Hydrological extremes are strongly impacted by climate change and represent one of the most relevant and hard-to-predict hazards over the Italian territory. The evaluation of the effectiveness of adaptation actions for water-related hazards requires actionable information about climate change and future hazards. Current methodologies based on multi-model downscaled climate projections are challenged by high uncertainty and large model bias. To deal with such uncertainty, event-based storylines have been proposed as a complementary approach that is much more tailored around stakeholders' needs. The storylines describe plausible unfolding of extreme events, based on realistic simulations and an end-to-end description linking physical drivers to regional impacts. In this direction, recently developed weather and climate predictions provide unprecedented high-resolution large-ensemble numerical simulations to develop large catalogues of extreme events that can complement the short observational series and support storylines via the identification of unseen weather extremes.
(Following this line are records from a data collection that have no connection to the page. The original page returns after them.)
# SCC-3

Organism: Homo sapiens
Source: Harmonizome dataset COSMIC Cell Line Gene CNV Profiles
Set type: cell line
Association: gene-cell line associations by copy number variation of gene across cell lines
Measurement: copy number variation by microarray

High copy number (8):
- SEMA3C (semaphorin 3C)
- GNAI1 (G protein subunit alpha i1)
- CD36 (CD36 molecule (CD36 blood group))
- GNAT3 (G protein subunit alpha transducin 3)
- HGF (hepatocyte growth factor)
- PCLO (piccolo presynaptic cytomatrix protein)
- CACNA2D1 (calcium voltage-gated channel auxiliary subunit alpha2delta 1)
- IMMP2L (inner mitochondrial membrane peptidase subunit 2)

Low copy number (11):
- DPY19L1P1 (DPY19L1 pseudogene 1)
- AVL9 (AVL9 cell migration associated)
- OR2T34 (olfactory receptor family 2 subfamily T member 34)
- TRGC2 (T cell receptor gamma constant 2)
- MIR4767 (microRNA 4767)
- TRDC (T cell receptor delta constant)
- PUDP (pseudouridine 5'-phosphatase)
- TARP (TCR gamma alternate reading frame protein)
- OR2T11 (olfactory receptor family 2 subfamily T member 11)
- OR2T10 (olfactory receptor family 2 subfamily T member 10)
- STS (steroid sulfatase)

How does climate change impact extreme events and which is the future change of their dynamics? In other words: How will the ongoing and future changing climate control the evolution and intensification of severe storms? These are among the most frequent and significant questions for the scientific community, stakeholders and decision-making structures. The project tackles these open issues by investigating hailstorms in the Mediterranean region, which is one of the most hail-exposed areas of the Earth, through the
synergistic application of satellite observations, meteorological reanalysis and climatic modelling. Focussing on determining the atmospheric variables most relevant for the formation and intensification of hail-bearing storms, we will delineate specific metrics describing the hail formation potentially applicable at operational level. The proposal stems from the 22-yearlong database of hail episodes described by Laviola et al. (2022), whereby events associated with large and extreme hail (above 2 and 10 cm in diameter, respectively) were preliminarily identified and shown to be on a 30% increase trend.